There is also the good news of the gradual reduction of cases in China, reportedly due to the original coronavirus naturally mutating to less virulent forms which then offers protection to others in the population – the well-known way these ‘pandemics’ die out with time.

That said, while it is obvious that future pandemics and the present epidemic of NCDs (Non-Communicable Diseases) are affecting our country and especially the poor, they could be eliminated by simply following the example of our cavemen ancestors.

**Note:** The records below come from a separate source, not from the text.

A KEGG organism pathway
Organism: Luteolibacter sp. Populi (Prokaryotes > Bacteria > Verrucomicrobiota > Luteolibacter)
Only part of this genome's gene assignments is listed here. (part 2 of 2)

Further reactions
- Prephenate <=> Phenylpyruvate. Prephenate <=> Phenylpyruvate + H2O + CO2 (R01373, EC 4.2.1.51). Catalysed by chorismate mutase / prephenate dehydratase: pheA.
- Phenylpyruvate <=> L-Phenylalanine. L-Phenylalanine + 2-Oxoglutarate <=> Phenylpyruvate + L-Glutamate (R00694, EC 2.6.1.9). Catalysed by histidinol-phosphate aminotransferase: hisC.
- Fe-coproporphyrin III <=> Heme. Fe-coproporphyrin III + 2 Hydrogen peroxide <=> Heme + 2 CO2 + 4 H2O (R11522, EC 1.3.98.5). Catalysed by hydrogen peroxide-dependent heme synthase: hemQ (ABWK72_03820).
- L-Arogenate <=> L-Phenylalanine. L-Arogenate <=> L-Phenylalanine + H2O + CO2 (R00691, EC 4.2.1.51). Catalysed by chorismate mutase / prephenate dehydratase: pheA.
- Acyl-carrier protein + Malonyl-CoA <=> Malonyl-[acyl-carrier protein]. Malonyl-CoA + Acyl-carrier protein <=> CoA + Malonyl-[acyl-carrier protein] (R01626, EC 2.3.1.39). Catalysed by [acyl-carrier-protein] S-malonyltransferase: fabD (ABWK72_04725).
- Acetyl-CoA <=> Malonyl-CoA. ATP + Acetyl-CoA + HCO3- <=> ADP + Orthophosphate + Malonyl-CoA (R00742, EC 6.4.1.2). Catalysed by acetyl-CoA carboxylase, biotin carboxylase subunit: accC (ABWK72_15415); acetyl-CoA carboxylase carboxyl transferase subunit beta: accD (ABWK72_08210); acetyl-CoA carboxylase biotin carboxyl carrier protein: accB (ABWK72_15420).
- Acetate <=> Acetyl-CoA. ATP + Acetate + CoA <=> AMP + Diphosphate + Acetyl-CoA (R00235, EC 6.2.1.1). Catalysed by acetyl-CoA synthetase: acs (ABWK72_04310).
- Malonyl-CoA <=> Dodecanoyl-[acyl-carrier protein]. Malonyl-CoA + Acetyl-CoA <=> Dodecanoyl-[acyl-carrier protein] (R11671). Catalysed by 3-oxoacyl-[acyl-carrier protein] reductase: ABWK72_20230; [acyl-carrier-protein] S-malonyltransferase: fabD.
- Pyruvate <=> Phosphoenolpyruvate. ATP + Pyruvate <=> ADP + Phosphoenolpyruvate (R00200, EC 2.7.1.40). Catalysed by pyruvate kinase: pyk (ABWK72_05315).
- Pyruvate <=> Acetyl-CoA. Pyruvate + CoA + NAD+ <=> Acetyl-CoA + CO2 + NADH + H+ (R00209, EC 1.2.1.104). Catalysed by pyruvate dehydrogenase E1 component subunit beta: ABWK72_15990; dihydrolipoyl dehydrogenase: lpdA.
- Oxaloacetate <=> Phosphoenolpyruvate. GTP + Oxaloacetate <=> GDP + Phosphoenolpyruvate + CO2 (R00431, EC 4.1.1.32). Catalysed by phosphoenolpyruvate carboxykinase (GTP): ABWK72_19985.
- Oxaloacetate <=> Phosphoenolpyruvate. ITP + Oxaloacetate <=> IDP + Phosphoenolpyruvate + CO2 (R00726, EC 4.1.1.32). Catalysed by phosphoenolpyruvate carboxykinase (GTP): ABWK72_19985.
- L-Tyrosine <=> 3-(4-Hydroxyphenyl)pyruvate. L-Tyrosine + 2-Oxoglutarate <=> 3-(4-Hydroxyphenyl)pyruvate + L-Glutamate (R00734, EC 2.6.1.9). Catalysed by histidinol-phosphate aminotransferase: hisC.
- Dimethylallyl diphosphate <=> tRNA containing 6-isopentenyladenosine. Dimethylallyl diphosphate + tRNA adenine <=> Diphosphate + tRNA containing 6-isopentenyladenosine (R01122, EC 2.5.1.75). Catalysed by tRNA dimethylallyltransferase: miaA (ABWK72_02975).
- Menaquinone <=> Menaquinol. Menaquinone + H+ + NADH <=> Menaquinol + NAD+ (R02964, EC 1.6.5.2). Catalysed by NAD(P)H dehydrogenase (quinone): wrbA (ABWK72_19685).
- Phylloquinol <=> Phylloquinone. Phylloquinone + NADH + H+ <=> Phylloquinol + NAD+ (R03816, EC 1.6.5.2). Catalysed by NAD(P)H dehydrogenase (quinone): wrbA.
- 2-Oxoglutarate <=> Succinyl-CoA. 2-Oxoglutarate + CoA + NAD+ <=> Succinyl-CoA + CO2 + NADH + H+ (R08549, EC 1.2.1.105). Catalysed by dihydrolipoyl dehydrogenase: lpdA; 2-oxoglutarate dehydrogenase E2 component (dihydrolipoamide succinyltransferase): sucB (ABWK72_05875).
- L-Glutamate <=> L-Glutamyl 5-phosphate. ATP + L-Glutamate <=> ADP + L-Glutamyl 5-phosphate (R00239, EC 2.7.2.11). Catalysed by glutamate 5-kinase: proB (ABWK72_00465).
- L-Glutamate <=> N-Acetyl-L-glutamate. Acetyl-CoA + L-Glutamate <=> CoA + N-Acetyl-L-glutamate (R00259, EC 2.3.1.1). Catalysed by amino-acid N-acetyltransferase: ABWK72_02080.
- N-Acetyl-L-glutamate <=> N-Acetyl-L-glutamate 5-phosphate. ATP + N-Acetyl-L-glutamate <=> ADP + N-Acetyl-L-glutamate 5-phosphate (R02649, EC 2.7.2.8). Catalysed by acetylglutamate kinase: argB (ABWK72_19025).
- Heme <=> Heme O. Heme + H2O + trans,trans-Farnesyl diphosphate <=> Heme O + Diphosphate (R07411, EC 2.5.1.141). Catalysed by heme o synthase: cyoE (ABWK72_00930).
- L-Homocysteine <=> L-Methionine. 5-Methyltetrahydrofolate + L-Homocysteine <=> Tetrahydrofolate + L-Methionine (R00946, EC 2.1.1.13). Catalysed by 5-methyltetrahydrofolate--homocysteine methyltransferase: metH (ABWK72_08945).
- 2-(2'-Methylthio)ethylmalic acid <=> 3-(2'-Methylthio)ethylmalic acid (R08620, EC 4.2.1.170). Catalysed by 3-isopropylmalate/(R)-2-methylmalate dehydratase large subunit: leuC.
- L-Homocysteine <=> L-Methionine. 5-Methyltetrahydropteroyltri-L-glutamate + L-Homocysteine <=> Tetrahydropteroyltri-L-glutamate + L-Methionine (R04405, EC 2.1.1.14). Catalysed by 5-methyltetrahydropteroyltriglutamate--homocysteine methyltransferase: metE (ABWK72_12510).
- 2-Phospho-D-glycerate <=> Phosphoenolpyruvate. 2-Phospho-D-glycerate <=> Phosphoenolpyruvate + H2O (R00658, EC 4.2.1.11). Catalysed by enolase 1/2/3: eno (ABWK72_00910).
- 2-Phospho-D-glycerate <=> 3-Phospho-D-glycerate (R01518, EC 5.4.2.12). Catalysed by 2,3-bisphosphoglycerate-independent phosphoglycerate mutase: gpmI (ABWK72_03745).
- Ammonia <=> L-Glutamine. L-Glutamine + H2O <=> L-Glutamate + Ammonia (R00256, EC 6.3.5.5). Catalysed by carbamoyl-phosphate synthase large subunit: carB; carbamoyl-phosphate synthase small subunit: carA.
- L-Proline <=> (S)-1-Pyrroline-5-carboxylate. L-Proline + NAD+ <=> (S)-1-Pyrroline-5-carboxylate + NADH + H+ (R01248, EC 1.5.1.2). Catalysed by pyrroline-5-carboxylate reductase: proC (ABWK72_26600).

Of course this will not happen because no country in the world or government or even religion has ever been able to eliminate the evils brought on by tobacco and liquor consumption and is a stark reminder that the world runs on greed – simple, stark greed, which over rides everything else.

(Ranjit Seneviratne is a marine engineer by profession. He also served as a Project Operations Officer, FAO, Rome and one of his projects dubbed ‘Blue Revolution’ by the locals, resulted in the Government of Bangladesh winning the first Souma Award, given by FAO to a government that best developed an FAO Project. His FAO Project in Eritrea was shortlisted for the second Souma Award and two of his Project Managers won B.R. Sen Awards for Excellence. He was also involved in pioneering the introduction of organic farming in Sri Lanka with Ranjith de Silva of Gami Seva Sevana. He is currently a soil healing consultant who maintains his Colombo home garden as a laboratory to develop various techniques of biodiversity conservation that includes agro-forestry and community gardens, rain-water harvesting, zero food waste by direct conversion to soil nutrients (worm food) and so on. At 84 he is totally disease free and practices all what he has written in this article. He cured his wife of diabetes 10 years ago, by adopting the ideas mentioned above. He has spent over 20 years researching on healthy lifestyles and uses his research to help himself and others. He eats only raw, organic food, mostly those grown by himself in what he calls his forest garden space in Colombo 3.)